Por un momento pensó que se habrían equivocado al citarla a aquella hora. Sólo vio dos enfermeras, que se metieron rápidamente a alguna habitación como si ser paciente fuera contagioso.

—Buenos días, soy Margarita Trumpet y...

—Sí, lo sabemos —dijo la enfermera—. Usted tiene que hacerse una...

—Una cirugía de cuello de útero —siguió Margarita—, que estaba programada para...

—Exactamente para la hora de la inauguración del Mundial de fútbol. La estábamos esperando. Pase, quítese la ropa y póngase esto —dijo mientras le entregaba una bata celeste desinfectada y la encerraba en un baño de ochenta y cinco centímetros por noventa, al lado de un tacho de basura donde, por el contrario a lo esperado, no había ninguna bata sucia de atenciones anteriores.

—¿Por qué celeste? —preguntó Margarita.

—¿No se enteró de que empieza el Mundial? ¡La celeste la llevamos todos!

Margarita salió de la habitación sintiéndose vulnerable. Su intimidad lesionada la hacía víctima de una serie de dispositivos, tradicionalmente masculinos, que atacaban sin piedad, incluso a través de soportes humanos femeninos.
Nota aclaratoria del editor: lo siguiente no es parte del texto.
Type: synthetic organic

Targets:
- ADAM17 (inhibitor, inhibition; pKi 7.9; pig; PMID 11472217)
- MMP13 [MMP13] (inhibitor, inhibition; pKi 9.4; human; PMID 11472217)
- MMP15 [MMP15] (inhibitor, inhibition; pKi 7.7; human; PMID 11472217)
- MMP16 [MMP16] (inhibitor, inhibition; pKi 7.5; human; PMID 11472217)
- MMP7 [MMP7] (inhibitor, inhibition; pKi 9.1; human; PMID 11472217)
- MMP8 [MMP8] (inhibitor, inhibition; pKi 9.3; human; PMID 11472217)
- MMP9 [MMP9] (inhibitor, inhibition; pKi 9.1; human; PMID 11472217)

Ligand: SL422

La sentaron en una camilla y le hicieron subir las piernas para intervenirla. De pronto, tomó conciencia de que se escuchaba una música de difícil interpretación, hasta que cayó en la cuenta de que era el himno ruso que se ejecutaba en la pantalla de un smart TV colgado justo frente a la camilla.

La situación comenzó entre risas y comentarios de la expectativa mundialista entre el cirujano y la enfermera.

—Un poco más hacia adelante —le indicó el doctor, refiriéndose al movimiento pélvico que tendría que realizar la paciente para ser operada, mientras los genitales eran ahora su cara más visible.

—Anestesia —indicó el doctor.

—Esto va a doler un poquito, pero usted tranquila. Es sólo local —dijo la enfermera.

—En la penca, cambiame Uruguay dos a uno contra Egipto por Uruguay tres, Egipto cero —le dijo el doctor a la enfermera.

—¿Está seguro, doctor? ¿Tanta fe le tiene al equipo? —preguntó la enfermera mientras Margarita sentía el pinchazo atravesando su nalga derecha y el líquido vertiéndose en su sistema para insensibilizarla. ¿Acaso no lo estaba haciendo ya la idolatría médica a la copa del mundo?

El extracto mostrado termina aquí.